KENYA – East African Breweries PLC (EABL), has raised a glass to an exceptional first half year ended December 31, reporting growth on both the top-line and bottom-line performance.
The brewer’s profit after tax, termed as best in the last five years, grew by 131% to Kshs 8.7 billion (US$76.5m).
This was primarily driven by the higher net sales, margin expansion, robust cost management and the re-opening of bars in Kenya in the second quarter.
The performance is compared to a profit after tax of Ksh3.8 billion (US$33.5m) that the alcoholic drinks maker attained in the first six months of 2020, a period when alcohol sales were ravaged by the negative effects of the Covid-19 pandemic, including the closure of bars and the dusk-to-dawn curfew.
During the period under review, EABL’s net sales jumped by 23.5% to Ksh.54.9 billion (US$483m) from Ksh.44.5 billion (US$391.5m) previously, realised through strong organic growth across East Africa.

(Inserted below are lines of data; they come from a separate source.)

extranodal marginal zone lymphoma of mucosa-associated lymphoid tissue
Xenopus tropicalis, Alliance of Genome Resources disease annotations

A marginal zone B-cell lymphoma that has material basis in mucosal tissue involved in antibody production.

Identifier: DOID:0050909
Synonyms: LYMPHOMA, MUCOSA-ASSOCIATED LYMPHOID TYPE; Lymphoma of Mucosa Associated Lymphoid Tissue; MALT lymphoma; MALT lymphoma of the dura; MALT LYMPHOMA, SOMATIC; mucosa associated lymphoid tissue lymphoma
Parent terms: is a marginal zone lymphoma
Evidence codes: IEA electronic annotation

Associated genes (5):
- bcl10 (BCL10, immune signaling adaptor): implicated via orthology, IEA based on BCL10 (Hsa)
- malt1 (MALT1 paracaspase): implicated via orthology, IEA based on MALT1 (Hsa)
- cxcr4 (C-X-C motif chemokine receptor 4): marker via orthology, IEA based on CXCR4 (Hsa)
- mhc2-daa (major histocompatibility complex, class II, DA alpha): implicated via orthology, IEA based on HLA-DQA1 (Hsa)
- birc2 (baculoviral IAP repeat containing 2): implicated via orthology, IEA based on BIRC3 (Hsa)
Organism: Candida albicans SC5314
Source: Gene Ontology annotations
Aspect: biological process
Evidence codes: IBA biological aspect of ancestor; IDA direct assay; IEA electronic annotation; ISS sequence or structural similarity

Genes annotated directly (6):
- CAALFM_C101840CA (uncharacterized protein): acts upstream of or within, IEA | involved in, IBA
- CAALFM_C114020WA (uncharacterized protein): acts upstream of or within, IEA | involved in, IBA
- CAALFM_C601480WA (uncharacterized protein): acts upstream of or within, IEA | involved in, IBA
- CDC42 (Rho family GTPase): acts upstream of or within, ISS PMID:9229333
- RDI1 (Rdi1p): involved in, IBA
- RHO1 (Rho family GTPase): acts upstream of or within, IDA PMID:15302826

GO term: Rho protein signal transduction
An intracellular signaling cassette in which a small monomeric GTPase of the Rho subfamily relays a signal.
Identifier: GO:0007266
Synonyms: Rho mediated signal transduction
Parent terms: is a small GTPase-mediated signal transduction
GJA1, GJB2, GJC1, GJC2, GK, GK5, GLA, GLB1, GLB1L, GLB1L2, GLCCI1, GLCE, GLE1, GLG1, GLI1, GLI2, GLI3, GLI4, GLIDR, GLIPR1, GLIPR1L1, GLIPR1L2, GLIPR2, GLIS2, GLIS2-AS1,
GLIS3, GLMN, GLMP, GLO1, GLOD4, GLP2R, GLRA1, GLRX, GLRX2, GLRX3, GLRX5, GLS, GLT1D1, GLT8D1, GLT8D2, GLTC1, GLTP, GLUD1, GLUD1P2, GLUD1P3, GLUL, GLYATL1-AS1, GLYCTK, GLYR1, GM2A,
GMCL1, GMDS, GMDS-DT, GMEB1, GMEB2, GMFB, GMFG, GMNC, GMNN, GMPPA, GMPPB, GMPR2, GMPS, GNA11, GNA12, GNA13, GNA15, GNA15-DT, GNAI1, GNAI2, GNAI3, GNAL, GNAO1, GNAQ, GNAS,
GNAT1, GNB1, GNB1-DT, GNB1L, GNB2, GNB4, GNB5, GNE, GNG11, GNG12, GNG12-AS1, GNG2, GNG4, GNG5, GNG7, GNG8, GNGT2, GNL1, GNL2, GNL3, GNL3L, GNPAT, GNPDA1, GNPDA2, GNPNAT1,
GNPTAB, GNPTG, GNRHR2, GNS, GOLGA1, GOLGA2, GOLGA3, GOLGA4, GOLGA4-AS1, GOLGA5, GOLGA7, GOLGA8A, GOLGA8B, GOLGB1, GOLIM4, GOLM1, GOLM2, GOLPH3, GOLPH3L, GOLT1A, GOLT1B, GON4L, GON7, GOPC, GORAB,
GORAB-AS1, GORASP1, GORASP2, GOSR1, GOSR2, GOT1, GOT1-DT, GOT2, GP6, GPA33, GPAA1, GPALPP1, GPAM, GPANK1, GPAT3, GPAT4, GPATCH11, GPATCH2, GPATCH2L, GPATCH3, GPATCH4, GPATCH8, GPBAR1, GPBP1, GPBP1L1,
GPC1, GPC2, GPC3, GPC4, GPC6, GPCPD1, GPD1L, GPD2, GPER1, GPHA2, GPHN, GPHRA, GPHRB, GPI, GPKOW, GPLD1, GPM6A, GPN1, GPN2, GPN3, GPNMB, GPR107, GPR108, GPR132, GPR137,
GPR137C, GPR141, GPR146, GPR155, GPR156, GPR157, GPR160, GPR161, GPR162, GPR17, GPR173, GPR176, GPR176-DT, GPR18, GPR180, GPR183, GPR19, GPR199P, GPR20, GPR21, GPR27, GPR3, GPR33, GPR34, GPR35,
GPR37, GPR39, GPR55, GPR6, GPR65, GPR82, GPR84, GPR85, GPR87, GPRASP1, GPRASP3, GPRC5A, GPRC5B, GPRC5C, GPRC5D-AS1, GPRIN3, GPS1, GPS2, GPSM1, GPSM2, GPSM3, GPT, GPT2, GPX1, GPX3,
GPX4, GPX7, GPX8, GRAMD1A, GRAMD1B, GRAMD1C, GRAMD2A, GRAMD2B, GRAMD4, GRAP2, GRB10, GRB14, GRB2, GRB7, GREB1, GREB1L, GREB1L-DT, GREM2, GRHL1, GRHL2, GRHL3, GRHPR, GRIA2, GRIA3, GRID2IP,
GRIK1-AS3, GRIK4, GRIN2A, GRIN3A, GRIN3B, GRINA, GRIP2, GRIPAP1, GRK2, GRK3, GRK3-AS1, GRK4, GRK5, GRK6, GRM2, GRM7, GRN, GRPEL1, GRPEL2, GRSF1, GRWD1, GSAP, GSDMA, GSDMC, GSDMD,
GSDME, GSE1, GSE1-AS1, GSEC, GSK3A, GSK3B, GSK3B-DT, GSKIP, GSN, GSN-AS1, GSPT1, GSPT2, GSR, GSS, GSTA4, GSTCD, GSTK1, GSTM1, GSTM2, GSTM3, GSTM4, GSTO1, GSTO2, GSTP1, GSTZ1,
GTF2A1, GTF2A1-AS1, GTF2A2, GTF2B, GTF2E1, GTF2E2, GTF2F1, GTF2F2, GTF2H1, GTF2H2C, GTF2H3, GTF2H4, GTF2H5, GTF2I, GTF2IP12, GTF2IP4, GTF2IRD1, GTF2IRD1P1, GTF2IRD2B, GTF3A, GTF3C1, GTF3C2, GTF3C2-AS2, GTF3C3, GTF3C4,
GTF3C5, GTF3C6, GTPBP1, GTPBP2, GTPBP3, GTPBP4, GTPBP6, GTPBP8, GTSE1, GTSE1-DT, GTSF1, GUCD1, GUCY1A2, GUCY1B1, GUF1, GUK1, GULP1, GUSB, GUSBP1, GUSBP11, GUSBP2, GUSBP5, GVQW3, GXYLT1, GXYLT2,
GYG1, GYPB, GYPC, GYPE, GYS1, GZF1, GZMA, GZMB, H1-0, H1-1, H1-10, H1-2, H1-3, H1-4, H1-5, H1-9P, H2AC10P, H2AC11, H2AC12, H2AC13, H2AC14, H2AC15, H2AC16, H2AC17, H2AC20,
Organism: Mus musculus
Source: miEAA, miRTarBase mature

microRNAs (12):
mmu-miR-342-3p, mmu-miR-329-3p, mmu-miR-362-3p, mmu-miR-466f-3p, mmu-miR-5108, mmu-miR-466i-3p, mmu-miR-425-5p, mmu-miR-466m-3p, mmu-miR-377-3p, mmu-miR-5135, mmu-miR-19b-3p, mmu-miR-466o-3p

microRNA set: Arf3
AATK
Homo sapiens, Harmonizome dataset Pathway Commons Protein-Protein Interactions

apoptosis-associated tyrosine kinase. The protein encoded by this gene contains a tyrosine kinase domain at the N-terminus and a proline-rich domain at the C-terminus. This gene is induced during apoptosis, and expression of this gene may be a necessary pre-requisite for the induction of growth arrest and/or apoptosis of myeloid precursor cells. This gene has been shown to produce neuronal differentiation in a neuroblastoma cell line. Two transcript variants encoding different isoforms have been found for this gene. [provided by RefSeq, Jun 2011] (NCBI Entrez Gene Database, 9625)

Link: http://www.ncbi.nlm.nih.gov/gene/9625
Set type: interacting protein
Association: protein-protein associations from low-throughput or high-throughput protein-protein interaction data
Measurement: association by data aggregation

Genes (5):
- CDK5 (cyclin dependent kinase 5)
- CDK5R1 (cyclin dependent kinase 5 regulatory subunit 1)
- PPP1CA (protein phosphatase 1 catalytic subunit alpha)
- PPP1CC (protein phosphatase 1 catalytic subunit gamma)
- STK39 (serine/threonine kinase 39)
Organism: Homo sapiens
Source: miEAA, GO Annotations indirect mature

microRNAs (188):
hsa-let-7b-5p hsa-let-7c-5p hsa-let-7d-5p hsa-miR-10a-5p hsa-miR-1226-3p hsa-miR-1234-3p hsa-miR-1237-3p hsa-miR-1245a hsa-miR-1248 hsa-miR-1272 hsa-miR-1273h-5p hsa-miR-1279 hsa-miR-1303 hsa-miR-143-5p hsa-miR-1827 hsa-miR-1911-3p hsa-miR-193b-5p hsa-miR-197-3p hsa-miR-200b-3p hsa-miR-200c-3p hsa-miR-203b-3p hsa-miR-204-5p hsa-miR-205-3p hsa-miR-211-5p hsa-miR-2114-3p
hsa-miR-2117 hsa-miR-216b-3p hsa-miR-223-3p hsa-miR-224-5p hsa-miR-26b-3p hsa-miR-26b-5p hsa-miR-30b-3p hsa-miR-30c-1-3p hsa-miR-30c-2-3p hsa-miR-3120-5p hsa-miR-3124-3p hsa-miR-3140-5p hsa-miR-3161 hsa-miR-3163 hsa-miR-3173-3p hsa-miR-3182 hsa-miR-3187-3p hsa-miR-329-3p hsa-miR-335-5p hsa-miR-34b-3p hsa-miR-3613-3p hsa-miR-3614-5p hsa-miR-3615 hsa-miR-362-3p hsa-miR-3650
hsa-miR-3663-5p hsa-miR-3664-3p hsa-miR-3679-3p hsa-miR-3682-3p hsa-miR-3689a-3p hsa-miR-3689b-3p hsa-miR-3689c hsa-miR-3690 hsa-miR-371a-5p hsa-miR-371b-5p hsa-miR-372-5p hsa-miR-373-5p hsa-miR-375-3p hsa-miR-378a-3p hsa-miR-378a-5p hsa-miR-378b hsa-miR-378c hsa-miR-378d hsa-miR-378e hsa-miR-378f hsa-miR-378h hsa-miR-378i hsa-miR-3929 hsa-miR-3938 hsa-miR-3941
hsa-miR-422a hsa-miR-4252 hsa-miR-4254 hsa-miR-4258 hsa-miR-4273 hsa-miR-4279 hsa-miR-429 hsa-miR-4433a-3p hsa-miR-4435 hsa-miR-4438 hsa-miR-4452 hsa-miR-4478 hsa-miR-449b-3p hsa-miR-4635 hsa-miR-4649-3p hsa-miR-4652-3p hsa-miR-466 hsa-miR-4665-3p hsa-miR-4668-5p hsa-miR-4672 hsa-miR-4680-3p hsa-miR-4695-5p hsa-miR-4697-3p hsa-miR-4701-5p hsa-miR-4722-5p
hsa-miR-4743-3p hsa-miR-4755-3p hsa-miR-4755-5p hsa-miR-4768-3p hsa-miR-4768-5p hsa-miR-4786-3p hsa-miR-483-5p hsa-miR-485-5p hsa-miR-5006-3p hsa-miR-500b-3p hsa-miR-510-5p hsa-miR-512-5p hsa-miR-5193 hsa-miR-520d-5p hsa-miR-524-5p hsa-miR-526b-5p hsa-miR-548c-3p hsa-miR-548s hsa-miR-5585-3p hsa-miR-5586-3p hsa-miR-5690 hsa-miR-578 hsa-miR-580-5p hsa-miR-588 hsa-miR-599
hsa-miR-603 hsa-miR-6131 hsa-miR-616-5p hsa-miR-623 hsa-miR-627-3p hsa-miR-640 hsa-miR-6499-3p hsa-miR-6500-3p hsa-miR-6504-3p hsa-miR-6513-3p hsa-miR-6514-3p hsa-miR-652-3p hsa-miR-660-3p hsa-miR-665 hsa-miR-6729-3p hsa-miR-6740-3p hsa-miR-6740-5p hsa-miR-6749-3p hsa-miR-6758-3p hsa-miR-6766-3p hsa-miR-6779-5p hsa-miR-6780a-5p hsa-miR-6788-5p hsa-miR-6790-3p hsa-miR-6807-5p
hsa-miR-6808-5p hsa-miR-6809-3p hsa-miR-6817-3p hsa-miR-6821-3p hsa-miR-6832-3p hsa-miR-6832-5p hsa-miR-6833-3p hsa-miR-6843-3p hsa-miR-6845-3p hsa-miR-6848-3p hsa-miR-6849-3p hsa-miR-6868-3p hsa-miR-6873-3p hsa-miR-6884-5p hsa-miR-6888-3p hsa-miR-6891-5p hsa-miR-6893-5p hsa-miR-6894-3p hsa-miR-6895-3p hsa-miR-7-5p hsa-miR-7107-5p hsa-miR-7108-3p hsa-miR-7109-3p hsa-miR-7110-3p hsa-miR-7151-3p
hsa-miR-7156-5p hsa-miR-7158-3p hsa-miR-7160-5p hsa-miR-765 hsa-miR-766-5p hsa-miR-8079 hsa-miR-8080 hsa-miR-8485 hsa-miR-887-5p hsa-miR-92b-5p hsa-miR-935 hsa-miR-940 hsa-miR-95-5p

microRNA set: postsynaptic neurotransmitter receptor diffusion trapping (GO:0098970)
USP17L3 (Homo sapiens): relations recorded in curated interaction databases

USP17L3 interacts with RNF123 (BioGRID) [PMID 29676528].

The Kenyan market led the recovery with net sales increasing by 27%, primarily due to accelerated strategic investment behind brands and channels, coupled with re-opening of bars in the second quarter.
Meanwhile net sales in Uganda jumped 18% driven by the market’s agile response to the shifting consumer trends as well as strategic pricing decisions.
“Uganda’s innovative channel delivery model ensured outstanding last-mile success, guaranteeing growth,” stated EABL.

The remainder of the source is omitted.